Oui, ce grand chelem a tout changé, ou presque, pour ce XV de France. "Quoi qu’il arrive samedi, je pense que nous serons de toute façon très attendus pour la suite", nous disait Romain Ntamack dans ces colonnes vendredi, avant le duel contre l’Angleterre. Certes. Mais l’excellence de la compétition française a bien sûr renforcé encore les espoirs autour de cette génération dorée en vue du Mondial 2023 à domicile. Jusque-là, les hommes de Fabien Galthié avaient le talent, le potentiel et les ressources pour s’avancer en candidats légitimes. Depuis samedi soir, c‘est tellement plus que ça. Cette équipe a grandi ces deux dernières années, en terminant à deux reprises à la deuxième place du Tournoi. Aujourd’hui, dans le sillage du noyau de joueurs toulousains qui ont tout gagné en club, elle est devenue une machine à l’emporter.

Apprentissage du statut de favori

Surtout, le XV de France va désormais officiellement s’avancer avec l’étiquette de favori. Et c’est peut-être ça qui va le plus évoluer pour elle. Avant le Tournoi, elle était déjà le chouchou des pronostics britanniques mais, dans un jeu du chat et de la souris, les Bleus refusaient cet attribut. Rappelez-vous les déclarations de Fabien Galthié, dans l’entretien qu’il nous avait accordé le 21 janvier, lorsqu’on lui faisait remarquer : "Les Irlandais, invaincus depuis la défaite contre nous (en février 2021, N.D.L.R.), qui ont gagné tous leurs matchs de novembre, dont celui face aux All Blacks. Des Anglais invaincus en novembre aussi, en ayant vaincu toutes les nations du Sud. Les Écossais, les Gallois… Je pense que, hormis l’Italie, toutes les équipes peuvent envisager de gagner."

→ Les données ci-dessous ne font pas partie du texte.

Clusters of the STRING functional association network
Organism: Shewanella xiamenensis

Mostly uncharacterized, incl. 2-hydroxy-palmitic acid dioxygenase Mpo1-like, and NYN domain: ODR84289.1, ODR84291.1, ODR85321.1, ODR86002.1, ODR86003.1, ODR86005.1, ODR86006.1, ODR87975.1, ODR86213.1, ODR86326.1, ODR86541.1, ODR86542.1, ODR86543.1, ODR86896.1, ODR88024.1, ODR86897.1, ODR88062.1, ODR87306.1, ODR87307.1, ODR87308.1, ODR87428.1, ODR87432.1, ODR87433.1, ODR87434.1, ODR87435.1, ODR87489.1
Mostly uncharacterized, incl. 2-hydroxy-palmitic acid dioxygenase Mpo1-like, and NYN domain: ODR84289.1, ODR84291.1, ODR85321.1, ODR87975.1, ODR86213.1, ODR86326.1, ODR86541.1, ODR86542.1, ODR86543.1, ODR86896.1, ODR88024.1, ODR86897.1, ODR88062.1, ODR87306.1, ODR87307.1, ODR87308.1, ODR87432.1, ODR87433.1, ODR87434.1, ODR87435.1, ODR87489.1
Mixed, incl. 2-hydroxy-palmitic acid dioxygenase Mpo1-like, and Sterol-sensing domain: ODR84289.1, ODR84291.1, ODR86326.1, ODR86541.1, ODR86542.1, ODR86543.1, ODR86896.1, ODR88024.1, ODR86897.1, ODR87432.1, ODR87433.1, ODR87434.1, ODR87435.1, ODR87489.1
Mixed, incl. Sterol-sensing domain, and Hemicellulose metabolic process: ODR86896.1, ODR88024.1, ODR86897.1, ODR87432.1, ODR87433.1, ODR87434.1, ODR87435.1, ODR87489.1
Mixed, incl. LonB-like, AAA domain, and Haloacid dehalogenase-like hydrolase: ODR84074.1, ODR85831.1, ODR85832.1, ODR86481.1, ODR86482.1, ODR86483.1, ODR86484.1, ODR86781.1
Valine, leucine and isoleucine biosynthesis: ODR84972.1, ODR85588.1, ODR85590.1, ODR85591.1, ilvD, ilvA, leuA, leuB, leuC, leuD, ilvH, ODR87003.1
Mostly uncharacterized, incl. Pyridoxine biosynthesis, and Oxidoreductase activity, acting on single donors with incorporation of molecular oxygen: ODR84014.1, ODR84015.1, ODR84056.1, ODR84057.1, ODR84191.1, ODR84193.1, ODR84391.1, ODR84610.1, ODR84612.1, ODR84616.1, ODR85177.1, ODR85178.1, ODR85421.1, ODR85549.1, ODR85550.1, ODR85551.1, ODR87936.1, ODR85552.1, dtd, ODR85554.1, azoR, apaG, pdxA, pdxJ, ODR86816.1, ODR86817.1, ODR87276.1, ODR87277.1, ODR87278.1, ODR88083.1, ODR87637.1, pdxH
Mixed, incl. Pyridoxine biosynthesis, and Oxidoreductase activity, acting on single donors with incorporation of molecular oxygen: ODR84014.1, ODR84015.1, ODR84056.1, ODR84057.1, ODR84191.1, ODR84193.1, ODR84391.1, ODR84610.1, ODR84612.1, ODR84616.1, ODR85421.1, ODR85549.1, ODR85550.1, ODR85551.1, ODR87936.1, ODR85552.1, dtd, ODR85554.1, azoR, apaG, pdxA, pdxJ, ODR86816.1, ODR86817.1, ODR88083.1, ODR87637.1, pdxH
Mixed, incl. Pyridoxine biosynthesis, and YceI-like domain: ODR84056.1, ODR84057.1, ODR85549.1, ODR85550.1, ODR85551.1, ODR87936.1, ODR85552.1, dtd, ODR85554.1, azoR, apaG, pdxA, pdxJ, ODR88083.1, ODR87637.1, pdxH
Pyridoxine biosynthesis, and DNA synthesis involved in DNA repair: apaG, pdxA, pdxJ, ODR87637.1, pdxH
Valine, leucine and isoleucine biosynthesis: ODR85588.1, ODR85590.1, ODR85591.1, ilvA, ilvH, ODR87003.1
Mixed, incl. D-amino acid catabolic process, and Peptidase S33: ODR85551.1, ODR87936.1, ODR85552.1, dtd, ODR85554.1
Pirin, and DoxX family: ODR84014.1, ODR84015.1, ODR84391.1, ODR86816.1, ODR86817.1
Mixed, incl. Smr domain, and SEC-C motif: ODR85177.1, ODR85178.1, ODR87276.1, ODR87277.1, ODR87278.1
LysR, substrate-binding: ODR84013.1, ODR84049.1, ODR84314.1, ODR84315.1, ODR84316.1, ODR84507.1, ODR84510.1, ODR84566.1, ODR84604.1, ODR84658.1, ODR84816.1, ODR84944.1, ODR84990.1, ODR85229.1, ODR85399.1, ODR85417.1, ODR87931.1, ODR85440.1, ODR85482.1, ODR85587.1, ODR85739.1, ODR85748.1, ODR85957.1, ODR86020.1, ODR86060.1, ODR86061.1, ODR86062.1, ODR86063.1, ODR86221.1, ODR86234.1, ODR86251.1, ODR86302.1, ODR86535.1, ODR86631.1, ODR86792.1, ODR86793.1, ODR86815.1, ODR86823.1, ODR86863.1, ODR86934.1, ODR86976.1, ODR87032.1, ODR87177.1, ODR87208.1, ODR87247.1, ODR87248.1, cysB, ODR87598.1, ODR83702.1
LysR, substrate-binding: ODR84013.1, ODR84049.1, ODR84314.1, ODR84315.1, ODR84316.1, ODR84507.1, ODR84510.1, ODR84566.1, ODR84604.1, ODR84658.1, ODR84816.1, ODR84944.1, ODR85229.1, ODR87931.1, ODR85440.1, ODR85482.1, ODR85587.1, ODR85739.1, ODR85748.1, ODR85957.1, ODR86020.1, ODR86221.1, ODR86234.1, ODR86251.1, ODR86302.1, ODR86815.1, ODR86823.1, ODR86863.1, ODR86934.1, ODR86976.1, ODR87032.1, ODR87177.1, ODR87247.1, ODR87248.1, cysB, ODR87598.1, ODR83702.1
LysR, substrate-binding: ODR84013.1, ODR84049.1, ODR84507.1, ODR84510.1, ODR84566.1, ODR84604.1, ODR84658.1, ODR84816.1, ODR85229.1, ODR87931.1, ODR85440.1, ODR85482.1, ODR85739.1, ODR85748.1, ODR85957.1, ODR86020.1, ODR86221.1, ODR86234.1, ODR86251.1, ODR86302.1, ODR86815.1, ODR86823.1, ODR86863.1, ODR86934.1, ODR86976.1, ODR87032.1, ODR87177.1, cysB, ODR87598.1, ODR83702.1
LysR, substrate-binding: ODR84049.1, ODR84507.1, ODR84604.1, ODR84658.1, ODR85229.1, ODR87931.1, ODR85440.1, ODR85482.1, ODR85739.1, ODR85748.1, ODR85957.1, ODR86020.1, ODR86221.1, ODR86234.1, ODR86251.1, ODR86302.1, ODR86815.1, ODR86823.1, ODR86934.1, ODR87032.1, ODR87177.1, ODR87598.1, ODR83702.1
LysR substrate binding domain: ODR84604.1, ODR84658.1, ODR87931.1, ODR85482.1, ODR85739.1, ODR85748.1, ODR86020.1, ODR86221.1, ODR86815.1, ODR86823.1, ODR86934.1, ODR87032.1, ODR87598.1, ODR83702.1
LysR substrate binding domain: ODR84604.1, ODR85482.1, ODR86221.1, ODR87032.1, ODR83702.1
LysR substrate binding domain: ODR84658.1, ODR86020.1, ODR86823.1, ODR86934.1, ODR87598.1
LysR substrate binding domain: ODR84507.1, ODR85229.1, ODR85957.1, ODR86234.1, ODR87177.1
HTH-type transcriptional regulator YidZ, PBP2 domain, and LysR substrate binding domain: ODR84990.1, ODR85399.1, ODR85417.1, ODR86535.1, ODR87208.1
Mixed, incl. DNA binding HTH domain, AraC-type, and Response to hypochlorite: ODR84076.1, ODR84455.1, ODR87863.1, ODR84474.1, ODR84475.1, ODR84627.1, ODR84923.1, ODR84924.1, ODR84925.1, ODR84926.1, ODR84927.1, ODR86209.1, ODR86384.1, ODR86385.1, ODR86386.1, ODR86508.1, ODR83722.1
Mixed, incl. Response to hypochlorite, and Alkylhydroperoxidase AhpD core: ODR84076.1, ODR84455.1, ODR87863.1, ODR84474.1, ODR84475.1, ODR84627.1, ODR86209.1, ODR86384.1, ODR86385.1, ODR86386.1, ODR86508.1, ODR83722.1
Alkylhydroperoxidase AhpD core, and Tetracyclin repressor-like, C-terminal domain superfamily: ODR84076.1, ODR84455.1, ODR86209.1, ODR86385.1, ODR86386.1, ODR86508.1
HTH domain AraC-type, conserved site, and Activator: ODR84474.1, ODR84475.1, ODR84627.1, ODR86384.1, ODR83722.1
Mixed, incl. Response to acidic pH, and Zinc-binding dehydrogenase: ODR84923.1, ODR84924.1, ODR84925.1, ODR84926.1, ODR84927.1
Mixed, incl. Peptidyl-lysine acetylation, and FtsJ-like methyltransferase: ODR86471.1, ODR86472.1, ODR86473.1, ODR86474.1, rlmM
Mostly uncharacterized, incl. Cellular response to aldehyde, and Dienelactone hydrolase: ODR84018.1, ODR84019.1, ODR84020.1, ODR84244.1, ODR84309.1, ODR84331.1, ODR87865.1, ODR84818.1, ODR84996.1, ODR84997.1, ODR85070.1, ODR85071.1, ODR85072.1, ODR85073.1, ODR85074.1, ODR85136.1, ODR85176.1, ODR85489.1, ODR85602.1, ODR85603.1, ODR85604.1, ODR86652.1, ODR86653.1, ODR86654.1, ODR86655.1, ODR86872.1, ODR86977.1, ODR86978.1, ODR87183.1, ODR87184.1, ODR87259.1, ODR87260.1, ODR87261.1, ODR87263.1, ODR87420.1
Mostly uncharacterized, incl. Cellular response to aldehyde, and Dienelactone hydrolase: ODR84244.1, ODR84309.1, ODR84331.1, ODR87865.1, ODR84818.1, ODR84996.1, ODR84997.1, ODR85070.1, ODR85071.1, ODR85072.1, ODR85073.1, ODR85074.1, ODR85136.1, ODR85176.1, ODR85489.1, ODR85602.1, ODR85603.1, ODR85604.1, ODR86652.1, ODR86653.1, ODR86654.1, ODR86655.1, ODR86872.1, ODR86977.1, ODR86978.1, ODR87259.1, ODR87260.1, ODR87261.1, ODR87263.1, ODR87420.1
Mostly uncharacterized, incl. DeoR-type HTH domain, and Heme catabolic process: ODR84818.1, ODR85070.1, ODR85071.1, ODR85072.1, ODR85073.1, ODR85074.1, ODR85602.1, ODR85603.1, ODR85604.1, ODR86652.1, ODR86653.1, ODR86654.1, ODR86655.1
Mixed, incl. DeoR-type HTH domain, and Glyoxalase/Bleomycin resistance protein/Dioxygenase superfamily: ODR85602.1, ODR85603.1, ODR85604.1, ODR86652.1, ODR86653.1, ODR86654.1, ODR86655.1
Mixed, incl. Ectoine catabolic process, and Isopenicillin N synthase-like superfamily: ODR85070.1, ODR85071.1, ODR85072.1, ODR85073.1, ODR85074.1
Aromatic amino acid biosynthesis, and Anthranilate synthase/para-aminobenzoate synthase like domain: ODR84690.1, aroQ, aroE, aroK, aroB, tyrA, ODR86341.1, aroA, pabB, ODR87680.1, ODR87681.1, trpD, trpC, trpB, trpA, aroC
Chorismate metabolic process: aroQ, aroE, aroK, aroB, tyrA, ODR86341.1, aroA, aroC
Mixed, incl. Cellular response to aldehyde, and Dienelactone hydrolase: ODR84309.1, ODR84331.1, ODR87865.1, ODR85136.1, ODR85176.1, ODR85489.1, ODR86872.1, ODR86977.1, ODR86978.1, ODR87259.1, ODR87260.1, ODR87261.1, ODR87263.1, ODR87420.1
Cellular response to aldehyde, and Zinc-binding dehydrogenase: ODR87865.1, ODR85136.1, ODR85489.1, ODR86977.1, ODR86978.1
Mixed, incl. Carbon utilization, and Amino-acid betaine metabolic process: ODR85176.1, ODR87259.1, ODR87260.1, ODR87261.1, ODR87263.1, ODR87420.1
Mixed, incl. Acetyltransferase (GNAT) domain, and Acetyltransferase (GNAT) family: ODR84018.1, ODR84019.1, ODR84020.1, ODR87183.1, ODR87184.1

Dorénavant, ses joueurs auront la pancarte dans le dos. Lui le sait et c’est sûrement la raison pour laquelle il a décidé de prendre date en évoquant la finale du Mondial, dans ce même Stade de France, où les Bleus ont programmé d’être présents. Maintenant, c’est la marge de progression de ce groupe qui devra apprendre à assumer ce statut inévitable de favori à chaque fois qu’il va se présenter sur un terrain. "On se détache de ça et, qu’on soit favori ou outsider, cela ne change pour nous", promet Romain Ntamack. Le pire, c’est qu’il a très certainement raison… Mais il va falloir le prouver sur l’année et demie à venir.